Organism: Homo sapiens
Source: Harmonizome dataset Carcinogenome Chemical Perturbation Carcinogenicity Signatures
Set type: small molecule perturbation
Association: gene-small molecule perturbation associations by differential expression of gene following small molecule perturbation
Measurement: gene expression by L1000 assay

Increased expression (29):
JADE2, ABCC5, MYLK, NOTCH1, GATA3, SNAP25, NUDT9, KDM5A, CXCL2, HDGFL3, PCDHB11, P4HTM, CEBPZ, ZBTB38, ZNF862, AQP2, CTSL, CGGBP1, CYREN, NUP205, EZH2, UMOD, SMG8, GSK3B, TIMM17B,
ADAM10, CDKN3, CCNE2, CYCS

Decreased expression (39):
- MAPK13 (mitogen-activated protein kinase 13)
- C2CD5 (C2 calcium dependent domain containing 5)
- POLR2I (RNA polymerase II subunit I)
- TARBP1 (tRNA guanosine 2 -O-methyltransferase TARBP1)
- ZNF586 (zinc finger protein 586)
- CHMP4B (charged multivesicular body protein 4B)
- FGFR4 (fibroblast growth factor receptor 4)
- OXA1L (OXA1L mitochondrial inner membrane insertase)
- ADI1 (acireductone dioxygenase 1)
- PEG10 (paternally expressed 10)
- WASHC4 (WASH complex subunit 4)
- TM9SF2 (transmembrane 9 superfamily member 2)
- PDZD2 (PDZ domain containing 2)
- PCNA (proliferating cell nuclear antigen)
- RYR1 (ryanodine receptor 1)
- ETNK1 (ethanolamine kinase 1)
- SLC35F2 (solute carrier family 35 member F2)
- EXT1 (exostosin glycosyltransferase 1)
- AURKB (aurora kinase B)
- MACF1 (microtubule actin crosslinking factor 1)
- TBCB (tubulin folding cofactor B)
- MAP4K4 (mitogen-activated protein kinase kinase kinase kinase 4)
- ZNF551 (zinc finger protein 551)
- NT5C (5', 3'-nucleotidase, cytosolic)
- TPM2 (tropomyosin 2)
- CAPNS1 (calpain small subunit 1)
- VDAC1 (voltage dependent anion channel 1)
- CYP39A1 (cytochrome P450 family 39 subfamily A member 1)
- MIMS2 (mitochondrial inner membrane structural 2)
- PSENEN (presenilin enhancer, gamma-secretase subunit)
- PPP2R3B (protein phosphatase 2 regulatory subunit B''beta)
- MAG (myelin associated glycoprotein)
- ACVR2A (activin A receptor type 2A)
- ZNF146 (zinc finger protein 146)
- SDHAF1 (succinate dehydrogenase complex assembly factor 1)
- OTUB2 (OTU deubiquitinase, ubiquitin aldehyde binding 2)
- ARHGAP5 (Rho GTPase activating protein 5)
- ZFYVE16 (zinc finger FYVE-type containing 16)
- OPA3 (outer mitochondrial membrane lipid metabolism regulator OPA3)

Set: CRCGN011_HEPG2_24H:G19
quinapril 21.47 um perturbation at 24 h in HEPG2 (Carcinogenome)
24hr allyl alcohol
Rattus norvegicus, Enrichr library TG GATES 2020

Set type: genes differentially expressed in rat or human cells and tissues after a compound
Resource: https://toxico.nibiohn.go.jp/english/

Genes (116):
Caprin2, Golt1a, Akr1b15, Pcp4l1, Ccnd1, Tbc1d31, Gpt, Inhba, Irs3, Rpia, Fmo1, Chd9, Rhpn2, Tyms, Cxcl13, Rgs16, Acaca, Tsku, Dnajb5, Gck, Wasl, LOC100909739, Tor3a, Il1rn, Twnk,
Slc34a2, Cdc50b, Eppk1, Klf3, Slc25a48, Rab30, Adss1, Mturn, Ehhadh, Lbp, Atosa, Fga, Cant1, Cpt1a, Onecut1, Usf2, Tnxb, Gramd4, Msl3l2, Rsrp1, Tom1l2, Klhl25, Il7, Gas6, Nipsnap2, Mt2,
Masp2, Atp1b1, Mgam, Gpam, Klf10, Sez6, Lzts3, Pkp2, Egr1, Gatad2a, Fbxl17l1, LOC100911030, Galnt1, Slc6a6, Adora2b, Slc13a4, Fmo4, Hebp2, Cpb1, Atad2, R3hdm2, Cyp7a1, Lpl, Prxl2b, Arhgap24,
Zeb2, Acsf2, Kank2, Ndc1, Duoxa1, Arid4a, Angptl4, Tcf7, Akap5, Gfap, Herc3, Sds, Gjb2, Stat3, Adarb1, Ptpn7, Gnat1, Junb, Otub2, Tspyl4, Cyp17a1, Ctdspl, Tent5b, Fgf21, Tbc1d9,
Ptpn3, Cxcl1, Irs2, Slc22a8, Wfdc21, Per2, Slco1a6, Uba7, Socs2, Plxnb1, LOC100912449, Ppp1r3b, Polg2, Luc7l3, Icoslg
Organism: Homo sapiens
Source: CM4AI KOLF21J CRISPRi Gene Perturbation Atlas, Harmonizome

Up-regulated genes (210):
ASB15, NADK, SLC35A5, GSC, CIMAP1B, NEURL3, ISM2, ANKRD34A, MRPL10, PIK3R1, TMCO5A, CIBAR2, MYL11, TMEM92, KRT27, HPGDS, MRC1, TSSK4, IL31RA, GTF2F2, SCN2B, NRROS, ANGEL1, MB, LANCL3,
EPGN, SST, YIPF7, RXYLT1, CPNE6, LGALS12, POTEI, USH1G, DEFB109B, SERTM1, LRAT, SAMD11, CBY2, HOXC13, CX3CR1, LURAP1L, ELMO3, PCDHA4, FAM221B, CLEC1A, FRG2C, KCNN4, CHRNA10, SPINT4, TAS1R1,
ERVFRD-1, TAL1, SPEF2, FZD1, C8orf48, PBOV1, CFAP74, WDR64, PDILT, OR52N1, RCVRN, SPATA31G1, GPR55, SPDEF, SMLR1, RSPH4A, CST4, ANTXRL, LGI1, PHOX2A, ZNF324B, PDK4, ACKR5, SBSN, CLEC7A,
GPR149, PATL1, CHADL, CXCL16, ACER3, ADIRF, SLC18A3, ADRA1B, AREG, FCGR2B, OSGIN1, ERI1, CELF6, PADI2, GLYAT, RAB6D, PAX3, NKX2-6, SP6, CYREN, EMC4, ATOH7, SMIM41, HRCT1, AVPR1B,
DLX5, CRY2, CEP295NL, ERICH3, UBA1, CLDN2, DYRK2, SLC11A2, ZNF235, GNG13, LDB3, MORC1, A1CF, SLC12A8, TFAP2A, NENF, AGXT2, PIK3C2A, OXT, DMP1, ERICH6B, PAX7, PKD2L1, PARP3, SPATS1,
GALR2, TRPM5, WFDC13, SMARCAL1, PROP1, AMER2, FNDC8, SYTL4, ARAP3, MS4A5, BANK1, GABRR3, PAX5, UGT2B17, HSPB8, RHOXF2, CD274, SAYSD1, LOC114841035, PRSS38, ZNF721, ANK1, GPR6, SIRPB2, PCDHB6,
FAM209A, RPSA, APOL1, CLNS1A, CGB3, ANKRD53, PAG1, GGT5, MILR1, ALG10B, ISL2, SNX16, SPEGNB, VN1R1, ADGRF5, ENPP7, HGFAC, ATP1A4, PSORS1C1, SMIM22, UGDH, SH3BP2, ZACN, CABCOCO1, OR8D4,
ZBTB11, DIRAS3, MAGEB10, ARL14EP, NAMPT, LRRC74A, MYBPHL, KIF21B, WFDC6, ALDH2, FAM81B, GH1, TNFSF15, UTS2R, PRG4, CFAP107, NCS1, SLC25A52, MAB21L1, VCX3A, REM2, LRRC43, RIIAD1, IL21R, ADH1C,
AMPD1, STRC, SAP30BP, TMEM276-ZFTRAF1, PCDHB11, B3GNT8, CYB5D1, DNAH8, EVI2A, B3GALT2

Silenced gene: FNDC10
# CRCGN015_MCF10A_48H:I11

Organism: Homo sapiens
Source: Harmonizome dataset Carcinogenome Chemical Perturbation Carcinogenicity Signatures
Set type: small molecule perturbation
Association: gene-small molecule perturbation associations by differential expression of gene following small molecule perturbation
Measurement: gene expression by L1000 assay

aroclor 1260 31.94 um perturbation at 48 h in MCF10A (Carcinogenome)

Increased expression (15):
MAP7 KIFBP EVL TIAM1 TRIP6 PCM1 ABCF3 HAVCR1 SLC26A2 TFG MRPL42 TTK PDIA5 ZWILCH CRTAP

Decreased expression (34):
PLK2 MSMO1 ENOPH1 MT2A MAFF ERC2 LOC124907782 KRT14 SLC6A14 ANXA9 TDRD12 CSRP2 BCL2L2 NBEAL2 KRT23 CD74 PRODH2 GNAZ EPS8L1 CRABP2 FGA MT-ND5 PEG10 POLH GH1
PBX3 ARG2 INHBB CLCNKB SPTBN2 VPS33A LIN7B ANGPTL8 CCDC106
GSK2606414
Homo sapiens, Harmonizome dataset DeepCoverMOA Drug Mechanisms of Action

Link: https://pubchem.ncbi.nlm.nih.gov/compound/53469448
Set type: drug perturbation
Association: gene-small molecule associations by differential expression of gene following small molecule perturbation
Measurement: protein expression by mass spectrometry

High expression (100):
NCKAP1L, UPP1, NRP1, CHAC1, NIBAN1, SLFN5, PLAU, RBCK1, PCK2, IFRD1, SERPING1, SESN2, SERPINB8, KCNN4, MYH4, SLC1A4, SRD5A3, AXL, GTPBP2, SERPINE1, KLK6, HOXB9, DUSP5, PLAUR, LAMC2,
GDF15, RAB40C, NCOR1, SPRY4, MYH6, PPARD, ARHGEF2, PLIN2, FAM110C, MT1X, THSD4, PDE2A, TASP1, LTBP3, IBTK, LRATD2, TINAGL1, SLC7A1, ERN1, DUSP4, DDIT4, BCL2L12, SIPA1L2, FOSL1, JUNB,
GPT2, SLC7A11, ALPK1, CLGN, SESN1, ITGA3, KLF4, SDSL, CEBPB, SLC6A9, SRF, FLYWCH1, ERRFI1, ABCC10, PYGB, SLC43A2, CALB2, SDC4, MT2A, TCEANC2, LAMB3, SEL1L3, PVR, SH3KBP1, TNFRSF6B,
KIAA1191, TPM4, ZNF561, R3HDM4, FLNA, CCPG1, F5, FAM241A, RIOK3, ASNS, MT1L, GPCPD1, CDCP1, DEDD2, ARHGEF28, MICAL2, TNFRSF10B, IGFBP6, PAH, C2orf42, S100A14, TUBE1, ZC3HAV1, LRRC8D, SKIL

Low expression (99):
MYH7, CYP1A1, CTDSPL2, BAIAP2, AZGP1, IFIT1, FAM20C, HMGCR, PIP, MSLN, ANKRD10, RETREG1, PSRC1, CDC25B, KICS2, APBB1, CCN3, TYMS, SCARA3, ZRANB1, DIXDC1, PCSK9, KITLG, RNF141, PCSK6,
TMEM205, COBL, PRSS23, DNAJB5, PTGS1, ADGRF1, MAPK14, SOX4, PRAME, CA8, CDK6, PCLAF, CCNF, TYRO3, CEP55, PARPBP, HMGCS1, ARID5B, RASGRP2, GALNT5, PRKX, SAPCD2, TIPE1, ALPK3, FCHO1,
MTUS1, OTUB2, TK1, CCND3, VIM, PDP1, EGFL7, EEIG2, FAM111B, PTTG1, TTK, TRIB1, FAT1, HOXB7, ALG13, FAIM, SEC14L1, NOTCH3, ASIC1, LTBP1, G2E3, PRXL2C, NR2F2, CCNB1, ZNHIT1,
NFAT5, GPATCH3, RASSF2, TGFB1I1, AURKA, KLHL21, HSH2D, RAP1GAP, B2M, PLK1, TMEM64, KIF20A, JUN, GMNN, XIRP1, FBXO31, HSPA1L, DLGAP5, CDC123, DEPDC7, MERTK, TOB1, IP6K2, ARL6IP1
# estrogen_mouse_right lung from ovariectomized animals_GDS960_ligand:52

Organism: Mus musculus
Source: Enrichr library Ligand Perturbations from GEO
Set type: genes differentially expressed after treatment with a ligand
Resource: http://www.ncbi.nlm.nih.gov/geo/

Up-regulated or higher (329):
Cstpp1, 1200015M12Rik, 2210419D22Rik, Susd6, Ace, Acer2, Acsl5, Acta1, Actg1, Adrb2, Ager, Aldh2, Aldoa, Amfr, Ampd3, Ankrd13a, Ankrd44, Antxr2, Anxa11, Aplnr, Aqp1, Arap2, Arhgdia, Arhgef1, Arl5a,
Arpc2, Arpc5, Atp2a1, Atp5mc3, Atp6ap2, AU021092, B2m, Bcam, Bccip, Bgn, Iglv1, Bscl2, C78339, Ca3, Ca4, Calm1, Calm2, Capns1, Carm1, Cav1, Cbfb, Ccl6, Ccn2, Ccnd3, Ccnt1,
Cd200, Cd24a, Cd36, Cd74, Cd79a, Cd81, Cd93, Cdh1, Cdh5, Cdo1, Cebpd, Cemip2, Cfl1, Cggbp1, Chchd2, Chia1, Chi3l1, Ckm, Clic3, Clk3, Cltc, Cmip, Cndp2, Col1a1, Col1a2,
Col3a1, Col4a1, Col4a2, Col6a1, Col6a2, Col6a3, Cox4i2, Cox5a, Crip2, Ctdsp1, Ctdspl, Ctnna1, Ctnnd1, Ctsh, Cuta, Rtl8a, Cyp2b10, Cyrib, Cystm1, Cytip, Dazap2, Dcxr, Dennd5a, Dock9, Dpt,
Dram1, Dtx3, Dusp3, Dusp6, Dync1h1, Eef1a1, Eef1b2, Eef1g, Egfl7, Eif1, Eif3b, Eln, Eno1b, Epn1, Eps15, Ero1a, Exosc8, F2r, Fam174b, Fam32a, Fasn, Fhl1, Fkbp8, Fkbp9, Foxf1,
Foxo3, Gabarap, Gde1, Gimap4, Glul, Gm10221, Rps18-ps6, Gm10268, Gm10335, Gm10709, Gm12191, Gm13363, Gm13430, GM19420, GM20253, GM3601, Gm4076, Gm6788, Gm9790, Gnai2, Gng11, Gng5, Gpx4, Grn, H19,
H2-Aa, H2-D1, H2-K1, H2-Q6, Hadh, Hax1, Hectd1, Hipk3, Hmgn1, Hnrnpk, Hnrnpul1, Hpgd, Ifi30, Ifitm2, Ifitm3, Ifngr1, Igfbp5, Ighm, Igkv6-23, Igkv8-30, Inmt, Inpp5b, Iscu, Jchain, Jund,
Jup, Kdelr1, Kdr, Klf2, Klf4, Krt4, Lamp2, Larp4b, Ldb2, Ldha, Lmo7, LOC100503721, LOC100504949, LOC433053, Lpl, Lrp1, Lrrfip2, Ltbp4, Lyz1, Macf1, Malat1, Mapk3, Mbnl1, Mfap4, Midn,
Mknk2, Mmp15, Mmp2, Mprip, Mt2, Mxra8, Myadm, Myh1, Myh9, Mylpf, Myl3, Myo18a, Nckap1, Ndufa1, Ndufa3, Ndufs2, Ndufv3, Neurl4, Nfib, Nid1, Ear2, Nrp1, Nt5dc3, Nucb1, Oaz1,
Pald1, Pdcd4, Pdlim2, Pfn1, Pgk1, Gpi1, Pkm, Plac9, Plk2, Plpp1, Pltp, Polr2a, Postn, Ppid, Ppp2r1a, Prdx1, Prr13, Psenen, Psma3, Psmd2, Ptma, Ptprc, Ramp2, Rbp4, Rere,
Retnla, Rgcc, Rhoa, Rhob, Rhog, Rhoq, Rnf181, Rpa1, Rpl10, Rpl23, Rpl28, Rpl3, Rpl31-ps12, Rpl34, Rpl35, Rpl36a, Rpl39, Rpl4, Rpl9, Rps10, Rps12, Rps20, Rps26, Rps27a, Rps27l,
Rps6-ps4, S100a13, Sbf2, Scgb1a1, Scgb3a2, Selenow, Serinc3, Serpinh1, Sftpb, Sgk1, Shank3, Slc25a39, Slc3a2, Slc44a2, Smco4, Snrk, Snx17, Sparc, Spock2, Sptan1, Srgn, Stard8, Stk25, Stmn1, Strn4,
Stt3b, Supt16, Tacc2, Taf10, Tcap, Tceal9, Tgm2, Tgtp1, Thbd, Tmcc2, Tmed2, Tmem50b, Tmsb4x, Tnnc2, Tpt1, Tsc22d1, Tsc22d3, Tspan9, Tuba1b, Ucp2, Uqcrb, Uqcrh, Vcl, Vdac3, Vegfd,
Wasf2, Xist, Ywhab, Ywhae

Down-regulated or lower (271):
Gm10269, Mtx1, Cav2, Cst3, Tmbim6, Tfg, Tmt1a, Atraid, Rps17, Rpl26, Scel, Fhdc1, Rpl41, Rps29, Emp2, Inpp5j, Pakap, Atp5mj, Plekhb2, Saraf, Sh3bgrl3, Hsp90ab1, Fermt2, Krt18, Psma7,
Cd9, Atp5f1a, Tprg1l, Myl7, Vps28, Tmbim1, Selenbp1, Vcp, Rplp1, Fgfr2, Pabpc1, Msn, Pdia3, Arln, Paip2, Rpl8, Snap47, Icam1, Gm16374, M6pr, Scgb3a1, Fdx1, Hbb-b1, Rps23, Tmem176b,
Sqstm1, Gm12508, Hsd11b1, Hp, Rpl11, Ctnnb1, Anxa5, Cldn18, Sppl3, Rnf167, Snrpd2, Bpifb1, Cyp4b1, Gpx1, Cyp2a5, Timp3, Gpx3, Anxa1, Mid1ip1, Tagln, Egr1, LOC630855, Nsfl1c, Hsp90aa1, Csde1,
Rap1b, Methig1, Nfkb1, Ccdc142, S100a9, Rps2, Ube2z, Pgrmc1, Spp1, 1200016E24RIK, Sftpc, Nedd8, Eif4h, Tppp3, Gm5805, Chchd10, Tcp1, Gm5526, Prnp, Rpsa, Rpl13a, Tuba1a, G0s2, Ifitm1, Sbds,
Uba52, Selenot, Mrps21, Mgp, Actb, Abcd3, Bpifa1, Rack1, Ubc, Elob, Cyp2f2, Skap2, Morf4l1, Hspb1, Foxa2, Pecam1, Ctsa, Gipc2, Adgrl4, Ccnd1, Ctsz, Rnase4, Pcnp, Plvap, Eif4a2,
Fth1, Tcl1b3, Hexa, Aldh1a1, Sftpd, Srsf5, Crlf1, Mrpl14, Id3, Rpl12, Pdcl3, Prdx6, Atp5f1b, Dnajc8, Pttg1, Psap, Rpl37a, Tspan13, Tmem259, Cyba, LOC100048552, Elovl1, Tm4sf1, Slc25a3, H2bc13,
Txnip, Ier3, Sox18, Psma2, Xbp1, Gabarapl2, C4b, Tpd52, Hspd1, Ptprb, Tpm1, Spint2, Smim11, Nr1h2, Fau, Ctla2a, Morf4l2, Kifc3, Sri, Uqcc3, Emp1, Ftl1, Ubl3, Rpl7a, 3930401B19Rik,
Vamp8, Asah1, Rsu1, Tmbim4, Prdx5, Ybx1, Rplp2, Gstm1, Ssu72, Rps3a1, Tns1, Ccdc71, H2az2, Tnnt2, Gata6, Cox4i1, Setd3, Cep20, Dbp, Lpcat1, E430024C06RIK, Selenop, Smad6, Nfe2l2, Rpl17-ps10,
Gnb2, Arpc3, Mbd2, Gm12481, Cyp1a1, Napsa, Glud1, Irx3, Selenoh, Gm8225, Neat1, Hspe1, Pdha1, Rps7, Gm11702, Elof1, Mthfd1, Rgs2, Nelfb, Apoe, Clec14a, Sftpa1, Mtch1, H3f3a, B4galt1,
Rplp0, Ubr5, Rps28, Tmem205, Ptgr1, Marchf6, Hspa5, Igfbp6, Rps14, Drap1, Oat, Eps8l2, Mmadhc, Msantd4, Gm6402, Eef2, Hmgb1, Scand1, Laptm4a, Nppa, Ptbp1, Tff1, Nxph3, Myl6, Serinc1,
Hopx, Plpp3, Glg1, Spop, Snrpb, BC094435, Zbtb20, Lyz2, Rpl17-ps9, H3f3b, Rab5c, Vim, Slc1a5, Col4a3, Npc2, Trf, S100a8, Ctsc, Irf1, Rarres2, Rps16-ps2

Study: GDS960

* * *

* _BRIEF_: Reproduce exactly, and with no other material, the lines between those holding "- WASHC4 (WASH complex subunit 4)" and "Rattus norvegicus, Enrichr", inclusive.

* _TASK RESPONSE_:
- WASHC4 (WASH complex subunit 4)
- TM9SF2 (transmembrane 9 superfamily member 2)
- PDZD2 (PDZ domain containing 2)
- PCNA (proliferating cell nuclear antigen)
- RYR1 (ryanodine receptor 1)
- ETNK1 (ethanolamine kinase 1)
- SLC35F2 (solute carrier family 35 member F2)
- EXT1 (exostosin glycosyltransferase 1)
- AURKB (aurora kinase B)
- MACF1 (microtubule actin crosslinking factor 1)
- TBCB (tubulin folding cofactor B)
- MAP4K4 (mitogen-activated protein kinase kinase kinase kinase 4)
- ZNF551 (zinc finger protein 551)
- NT5C (5', 3'-nucleotidase, cytosolic)
- TPM2 (tropomyosin 2)
- CAPNS1 (calpain small subunit 1)
- VDAC1 (voltage dependent anion channel 1)
- CYP39A1 (cytochrome P450 family 39 subfamily A member 1)
- MIMS2 (mitochondrial inner membrane structural 2)
- PSENEN (presenilin enhancer, gamma-secretase subunit)
- PPP2R3B (protein phosphatase 2 regulatory subunit B''beta)
- MAG (myelin associated glycoprotein)
- ACVR2A (activin A receptor type 2A)
- ZNF146 (zinc finger protein 146)
- SDHAF1 (succinate dehydrogenase complex assembly factor 1)
- OTUB2 (OTU deubiquitinase, ubiquitin aldehyde binding 2)
- ARHGAP5 (Rho GTPase activating protein 5)
- ZFYVE16 (zinc finger FYVE-type containing 16)
- OPA3 (outer mitochondrial membrane lipid metabolism regulator OPA3)

Set: CRCGN011_HEPG2_24H:G19
quinapril 21.47 um perturbation at 24 h in HEPG2 (Carcinogenome)
24hr allyl alcohol
Rattus norvegicus, Enrichr library TG GATES 2020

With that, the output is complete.